Gonna vent... but corporate wireless needs to be just that. Corporate devices only. No outsiders. If it's a BYOD device, it needs to be managed by an MDM.
EAP-TLS means the fewest headaches with security. PEAP with MS-CHAP means employees can add all their devices with a username and password. EAP-TLS means only devices with a company cert get on.
Outside vendors need access? Options should be either to use a corporate laptop or a VDI session or an AWS Workstation. If those don't work, consider an SSH gateway that contractors can make a secure login to and then access the internal network via a recorded SSH session.
Guest wireless is everybody else. Never should any of it touch the internal network. I won't mention names, but there's more than one company out there where I was able to join the guest wireless network and then directly access everything in the datacenter. No access to the employee subnets, ironically, but full access to the datacenter environment.

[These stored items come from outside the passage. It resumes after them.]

Set: nucleus accumbens, right
Species: Homo sapiens
Database: Harmonizome dataset Allen Brain Atlas Adult Human Brain Tissue Gene Expression Profiles
Set type: tissue
Association: gene-tissue associations by differential expression of gene across tissues
Measurement: gene expression by microarray

High expression (1638):
SPATA1, ALG9, PPP1CB, LOC389895, RPF1, TOMM7, ADISSP, RACGAP1, DTNBP1, BLCAP, RNF32-DT, HSD17B6, NPPB, PDGFRL, LOC399815, RPSAP15, RPL31P11, DOCK11, RPL23, CALHM6, MIA3, TMEM186, MAP3K5, TAMM41, SIRAL1,
COCH, VSIG1, SAYSD1, PJA1, RNF5P1, DIO3OS, MIR9-2HG, G2E3, CARHSP1, SMKR1, GAR1, SERP1, IDNK, PNMT, LAMP5, RBBP7, RPS27, CNMD, SLITRK2, DKK3, GPR6, RUNDC1, IGSF22, SNHG8, NETO2,
STOM, NNAT, RABEPK, GTF2H5, TMEM91, DGAT2, SEM1, KLF5, CANX, CRYM, GPR137B, PENK, FAM162A, SBSN, RPLP1, ZMAT2, NUDT1, ECI2, C8orf48, HYKK, CDC123, TRIQK, NDUFAF8, PRKCH, SFXN2,
RPA2, PDYN, OTUD4, EEF1A1P24, ALKAL2, MZT1, CREBL2, TMEM18, ULK1, BATF3, FOXO1, INHA, SMIM30, NR1I3, BORCS7, RPSAP9, UCHL3, AMPD2, GSTM2, NSA2, TOMM70, PLPPR1, ARL2, SLC9A7, LINC00239,
RPSAP52, TMEM45A, SLC16A8, SYNPR, UBL5, RPL31, H2BC12, DTWD1, CHID1, NDUFB5, RHCE, ERMAP, CUTA, TAF9, ATE1, RELCH, DNPH1, ADI1, POLR3B, LOC646999, EDEM1, RARB, RNF7, RPL21, PTGIS,
KRT10-AS1, EIF1, GSKIP, ACTR3C, EXOSC2, PPCS, ANGEL2, MACROD2, RPL27A, EEF1A1, CHCHD1, LOC643630, KHDC1L, C11orf97, TTC12, ZNF883, PEX7, FKBP1B, DRD3, NFS1, P2RY1, ITFG1, ADK, ALG8, TM2D1,
SEC61G, LOC400684, GTF2F2, UQCR10, TBC1D10C, UBE2D2, PHF21B, RPS26P11, FBXO3, HEXB, AKAP11, PIANP, ARV1, TRAF3IP2-AS1, CCDC6, BBS1, GOLT1A, SLC16A2, RMDN2, SEPTIN14, TLE4, EEF1A1P9, NDUFC2, ILF3-DT, NKAIN3,
PDCD2L, TRAIP, ZNF649, ARPP21, C1orf50, LOC100288911, DLL3, COX18, EIF3H, TMEM272, ROPN1B, CFAP68, SEL1L2, HSPBP1, EIF2AK4, RLIG1, SEC13, CHMP3, RPL35A, PARK7, SPINK9, RPS19, NDUFA1, TNIK, KCNJ5-AS1,
DCLK3, POLE4, RESP18, UQCC2, YJEFN3, PTPN5, RNF34, PKIA, CNTNAP3P2, SERF1A, TMEM158, SLC25A14, SPRY1, RPL32, CCDC196, SFTPD, CLDN12, GSTM3, ZDBF2, SUMO3, VRK1, PARS2, SSBP1, RPS18, RGS20,
SEZ6, EDARADD, RPS2P32, ELP2, PABIR3, OCA2, LOC647030, AMZ2P1, CCDC77, PEG10, GPC5, RIDA, DGLUCY, MRPL20, NBPF4, CDIN1, FAM86DP, DIO3, CWC27, THRA, SLC49A4, RPSA, NDUFB2, LRRC56, SMIM7,
WDR3, WDHD1, TPD52L1, FKBP1A, PRR19, F12, SRM, GALNT1, LDAH, FHIP2A, RPL39L, HACD4, BSPRY, HSPB9, ITGAE, RNF150, UBQLN2, GSTO1, PPM1N, LOC729973, TUSC3, SLC25A5-AS1, SLCO1C1, NCDN, RPL22L1,
NDN, CDH11, KLHL35, SESN3, SCIN, KCTD4, RAB34, FRRS1L, CSTF1, NECAB1, PRSS35, MYB, PIGB, ADORA2B, SMIM15, MN1, USP37, NIT2, KCNA4, IPPK, LOC646719, B9D1, SOWAHA, PLPP3, OSBPL8,
RPS20, ATP5MG, SAMD13, WDR89, KIF22, CCDC7, RAPGEF1, ZNF473CR, LOC148430, RPL39, LSM3, GSTO2, DDX28, NDUFS8, PHLDB3, SOX1, RPRML, IFT25, NIFK, PPIL6, DPH5, OCIAD2, ASAP2, MAPKAPK5-AS1, IFT27,
KIF24, FRG1, HTR4, TRIM66, ACVR1C, GGTA1P, PPP1R9A, FTCDNL1, CLTRN, ADGRV1, NDUFS5, ANO3, SF3A1, C3orf70, PCDHGA1, TRAF3IP2, CUL4B, SLIRP, DDX54, TXNDC15, CNTNAP3, SLC4A3, RANBP3L, NDUFS3, HNRNPR,
MAN1A1, SERPINI2, TK1, RPS12, RAD9A, MMD2, PDPK1, KHDC1, RPA3, PMVK, CAMKV, MEIS2, KPRP, PPP1R1B, DAW1, PPIL1, ARPC3, LRMDA, EFHC1, CASP7, SHCBP1, KCNJ1, ADORA2A, HTR2C, HBM,
TMEM167B, MORN2, LOC644563, SUCO, ZZZ3, C6orf141, SERTAD4, TDRD12, BTG3, DUSP28, KCNIP1, SLC4A4, LPL, RPS4Y1, DYNLT2B, NXT2, SYNDIG1L, NUDT17, CDR2, SLK, ANKRD20A13P, H1-9P, CIAO2A, RUNX1-IT1, NUP133,
DRD1, KCNIP2, NAF1, COX7C, ZSCAN5A, UPB1, ALB, MMAA, HS6ST2, GPR149, ADHFE1, UQCC5, YPEL1, C5, ADAR, ARMC2, CTPS1, METTL8, FOXP1, CETN4P, PFN3, MDH1B, DCHS2, MTHFD1, PDE7B,
MTHFD2L, THBS3, CHST15, ERICH5, HEBP1, DNAJC25-GNG10, TXLNG, POU2AF3, TTC13, LRBA, TMEM248, C8orf88, PNO1, ZNF667, KDM3A, SNRPEP4, PDE1B, RIIAD1, TRIP13, SEMA3A, MAT1A, LOC441052, SMARCD3, TMEM219, TTYH1,
PSMB1, TRIML2, PMM2, ADCY5, PDE10A, RASGRP2, LINGO3, PGAP6, RPGRIP1L, TRIM71, RASD2, MARCHF5, KGD4, OBSCN-AS1, GINS2, RDH10, RGS9, GNAL, LOC100287015, TSPYL5, BPNT1, COMMD6, PHLDA1, ME3, NSUN3,
TMEM80, LINC01551, MORN5, CENPS, HADH, FIG4, SLMAP, COX7A2, SRI, PPP1R7, UTP25, RAB40AL, GNG7, PPP2R2A, FBLN5, DMAC1, TCTN1, ANKRD20A11P, GJB2, RBP4, FAM86B1, FAM86B3P, TMT1A, EPHA10, STRIP2,
ABLIM2, LOC643923, LMBR1, PNPLA4, CARNMT1, CFAP96, PON2, SLC27A5, RBM20, CCDC30, CCDC88C, PEX11A, PDCD4-AS1, GTF3C6, COX11, SH3RF2, NT5C3B, SSPN, MAPKAPK5, CLDN23, RPS17, RPF2, STIM2, MRPS28, UTP23,
SF3B6, ETNPPL, SCFD1, ACTR5, SAXO4, GGACT, MXRA7, DGKH, ERICH4, DBN1, ANKRD16, RBM43, LRRC34, MKKS, ALYREF, UQCRC2, GPR88, GCFC2, DGKB, OVCH1, RHOJ, RPL37, PPP1R1A, ERH, EYA1,
CFAP276, UFC1, FAT3, HTR1D, MRPL14, DNAJC3, RPS4X, ADAMTS3, RGS14, RAMP1, PCOTH, METTL9, ARF4, UROS, NPY5R, MRPS18C, GUCY1B1, MSANTD1, NSMCE4A, DGUOK, SLC30A4, BCL2L10, LRPAP1, RIC8B, TMEM238,
ZMYND10, BAG1, PMEPA1, IL17RA, ASH1L-AS1, LDAF1, FHOD1, DCT, TEX9, GABPA, LIPT2, CBLL1, ADAD2, CD302, RSPH1, POLR2G, UQCRBP1, B3GLCT, ITM2C, NOMO1, ABI3BP, ANKRD20A3P, ZNF260, DCK, IFT38,
NRL, RPL10A, KCNN4, LOC100287430, CDK5RAP1, TPT1P4, ABHD17C, EML1, POFUT3, CMSS1, RAP1GAP, ALDH6A1, RANGRF, LRRN3, ALKBH8, INTS7, CFAP20, PFDN5, RPL36A, ERLIN1, ZNHIT3, CA12, NPY, CLXN, BMPR1B,
PDGFC, B3GNT2, NME5, GAD2, YIPF3, TMEM263, SMAD1, CFAP69, NSG2, PDZD2, FAM161A, PCDH10, ADCY3, PPA2, PSMA2, SKIC8, GCLC, UFSP2, CPNE5, CETN2, CBR3, FGGY, GABRA4, AOAH, CFAP418,
DECR1, OLFM4, FAS, FIGNL1, ADRA2C, MERTK, COMMD10, ACTN2, POU3F1, TUSC1, LOC100240735, PLB1, OPRK1, EIF4A3, MRPL40, TAC1, FLJ44635, PABPC1L, CACNA2D3, PALS2, ALMS1P1, MRPL33, DPM2, CMPK2, UBR7,
MSH3, GSPT1, HRAS, VIM, ENTPD3, ARHGEF17, MTX3, NUDT11, XPO5, ADAMTS19, NUCB2, HEY1, ZC3H12B, FBXO15, EMC8, POLR1F, MAGOHB, CSMD3, ISCA2, CERT1, ARL5A, ALDH2, ZNF736, GPR155, TMEM131L,
HMGN2P15, IGSF5, SPMIP6, RPL30, CRNKL1, WNT6, NEURL2, BAIAP2, CSTF3, ACAA2, LRRIQ1, ANKRD20A5P, CNOT7, KCNAB1, GPAM, ABI2, FNBP1L, ANKRD30BL, EFEMP1, ZC3H12C, CRYBG3, CHMP2A, ALDH1L1, DUSP23, ZNF93,
CCNO, GMDS, LRP12, TMEM116, COL1A1, EGR2, MTRES1, ALG1, CDO1, RHBDF1, RPL14, SMURF2, LOC728485, CHMP1B, WNT10A, TMTC1, MIR17HG, DYNLRB2, NECAB2, CPE, BCR, RALGPS2, SAMD15, NPHP4, EIF1P3,
KRCC1, DBT, TMEM107, CD8A, KL, DIAPH2, PCP4L1, SOX9, MFGE8, PASK, RCN1, MGAT4A, SPRED1, TTC21A, WBP1, C8orf44, CFAP210, PNCK, AKAP5, WDR54, PCMTD2, ENO1, CREG1, LCA5L, AIMP1,
DRD2, HNRNPC, DACT2, NUPR2, SLC35D1, RPS4Y2, LAMTOR2, CIP2A, EEF1A1P12, ZC3HAV1L, RIPOR2, NDUFB6, RPS6KA6, PIGF, SIVA1, HAX1, AMZ2, MYL6B, CHST11, HAUS4, IRAG1-AS1, MMD, SNORD81, PROX2, SORBS1,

What drives me up the wall are customers that have a history of fuzzing those boundaries, who want more security but are unwilling to make stronger limits like I've outlined above.
"You want to block all unauthorized users but still allow visiting professors to be able to self-provision full access to the corporate network?"
:yeahright:
Then there's the opposite, where somebody wants to be a tech nazi, and insists on obscure pointless things like EAP chaining (well not pointless but overkill for 99% of environments) AND they don't want to hear about all the obscure proprietary things in the chain.
OFC now there's Win10 build 2004 with TEAP support, so good luck with that. God I hate NACs :)
Yeah, already getting questions about TEAP support. Once the feature request goes through, I'll be able to talk about that.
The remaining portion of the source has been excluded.